Ricordiamo poi che per il singolo i dati rappresentano esattamente l’individuo, la persona, il singolo essere umano. Essi sono l’individuo, costituiscono una parte di noi che concorre a definire chi siamo. I dati non sono di nostra proprietà, i dati siamo noi, i dati sono noi. Dovremmo rammentarcene. E ricordarlo ai promotori dei dibattiti sulla privacy, e a chi evoca un presunto protagonismo della società civile (!) chiamata a controllare ciò che i decisori pubblici fanno dei nostri dati.

Per continuare a seguire gli aspetti tecnologici e le varie implicazioni consigliamo di seguire Matteo G.P. Flora, che già qualche giorno fa ha fatto delle interessanti puntualizzazioni, e la newsletter di Carola Frediani, Guerre di Rete.

2. Benefici effettivi delle soluzioni adottate 

Al netto della non secondaria questione della “delega alla cittadinanza” e assodato che la soluzione non sia puramente tecnologica, se la commissione europea chiede agli stati di definire dei KPI, bisognerà pensare che dovremo aspettare del tempo prima di capire se le soluzioni tecnologiche messe in campo avranno avuto successo. 

Se il dato di Singapore è vero, e cioè se soluzioni di questo tipo sono efficaci se almeno il 60-75% della popolazione le utilizza, dovremmo aspettarci che 40 milioni di italiani installino l’app,  oppure – a garanzia di accessibilità e inclusività – si dotino di dispositivi Bluetooh che supportino “Immuni”. In questo secondo caso, chi dovrebbe garantire i dispositivi per le categorie potenzialmente escluse (bambini, anziani, personale sanitario)?

Oltretutto che senso avrebbe attivare questa applicazione, se poi i sistemi sanitari non fossero in grado di completare il servizio (si pensi alla semplice capacità di diagnosi)?

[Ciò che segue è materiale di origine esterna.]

One subsystem of AGORA 1.03 Slackia exigua ATCC 700122, a genome-scale metabolic model of Slackia exigua ATCC 700122: 10 reactions and 13 genes.

1. Acetyl-CoA:carbon-dioxide ligase (ADP-forming)
   Acetyl-CoA + Carboxybiotin-carboxyl-carrier protein → Holocarboxylase (biotin covalent bound to Lys residue of apoC) + Malonyl-CoA  (cytosol)
   Genes: unknown gene and g.2778.peg.902

2. acetate kinase, EC 2.7.2.1, 2.7.2.15
   acetate + ATP ⇌ Acetyl phosphate + ADP  (cytosol)
   Genes: g.2778.peg.101

3. phosphotransacetylase, EC 2.3.1.8
   Acetyl-CoA + hydrogenphosphate ⇌ Acetyl phosphate + Coenzyme A  (cytosol)
   Genes: g.2778.peg.841 or g.2778.peg.342

4. alcohol dehydrogenase (glycerol), EC 1.1.1.21, 1.1.1.72
   D-Glyceraldehyde + proton + Nicotinamide adenine dinucleotide - reduced ⇌ Glycerol + Nicotinamide adenine dinucleotide  (cytosol)
   Genes: g.2778.peg.1369

5. alcohol dehydrogenase (butanol), EC 1.1.1, 1.1.1.-
   butanol + Nicotinamide adenine dinucleotide ⇌ Butanal + proton + Nicotinamide adenine dinucleotide - reduced  (cytosol)
   Genes: unknown gene and (g.2778.peg.1366 or g.2778.peg.1008)

6. Hydroxyacylglutathione Hydrolase, EC 3.1.2.6
   Water + (R)-S-lactoylglutathionate(1-) → Reduced glutathione + proton + (R)-lactate  (cytosol)
   Genes: g.2778.peg.799

7. Lactaldehyde Dehydrogenase, EC 1.2.1.22
   Water + (S)-lactaldehyde + Nicotinamide adenine dinucleotide → 2 proton + (S)-lactate + Nicotinamide adenine dinucleotide - reduced  (cytosol)
   Genes: g.2778.peg.1115

8. Malic Enzyme (NADP), EC 1.1.1.40
   (S)-malate(2-) + Nicotinamide adenine dinucleotide phosphate → carbon dioxide + Nicotinamide adenine dinucleotide phosphate - reduced + pyruvate  (cytosol)
   Genes: g.2778.peg.35

9. Pyruvate-flavodoxin oxidoreductase (EC 1.2.7.-)
   Acetyl-CoA + carbon dioxide + Reduced ferredoxin ⇌ Coenzyme A + Oxidized ferredoxin + proton + pyruvate  (cytosol)
   Genes: g.2778.peg.235

10. Pyrophosphate:acetate phosphotransferase
   acetate + Diphosphate → Acetyl phosphate + hydrogenphosphate  (cytosol)
   Genes: g.2778.peg.759 or g.2778.peg.1727

Subsystem: Pyruvate metabolism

Maurizio Codogno, di Wikimedia Italia, che abbiamo coinvolto su questo tema, ci ha detto: “Una funzionalità su base volontaria funziona allo stesso modo di una vaccinazione. In quest’ultimo caso occorre raggiungere l’immunità di gregge: una percentuale piuttosto alta della popolazione, che dipende dalla contagiosità della malattia ma che varia tra l’80 e il 95%. Nel caso dell’app avremmo qualcosa di simile: una certa percentuale di persone deve usarla per avere un tracciamento globale. Le stime che leggo variano dal 60 al 75%, probabilmente tenendo conto del fattore R0 più basso che per altre malattie; ma ho dei dubbi sulla validità di questa banale trasposizione, che non tiene conto della diversa logica dei due sistemi. Chi usa l’app non è infatti immunizzato, ma solo controllato; quindi può contagiare ed essere contagiato. Bene: chi ci assicura che l’app parta in pompa magna, si vede che i risultati sono deludenti, si dà la colpa alla bassa percentuale d’uso e la si renda obbligatoria? E una volta che l’app è obbligatoria, chi ci assicura che nessuno penserà di usarla per altri tipi di controllo?”

 

3. Privacy 

In questo spazio abbiamo più volte posto l’accento sul fatto che, nello scenario della cosiddetta, ma mai avvenuta, rivoluzione digitale, il problema non è tanto la privacy, quanto quello dell’utilizzo che viene fatto dei dati condivisi. Una ambiguità che la stessa commissione europea ha generato parlando, nell’ormai famoso regolamento GDPR, indistintamente di dati e informazioni personali. A questo aspetto se ne aggiunge un altro: siamo davvero sicuri che chi svilupperà le applicazioni, garantirà la “compliance” ai requisiti dettati dalla Commissione Europea in materia di privacy? Di qui nasce l’esigenza della trasparenza delle architetture e dei codici sorgenti delle applicazioni stesse. Per quanto riguarda “Immuni”, finché non ne avremo conosciuto le specifiche, non saremo in grado di trarre alcuna conclusione. 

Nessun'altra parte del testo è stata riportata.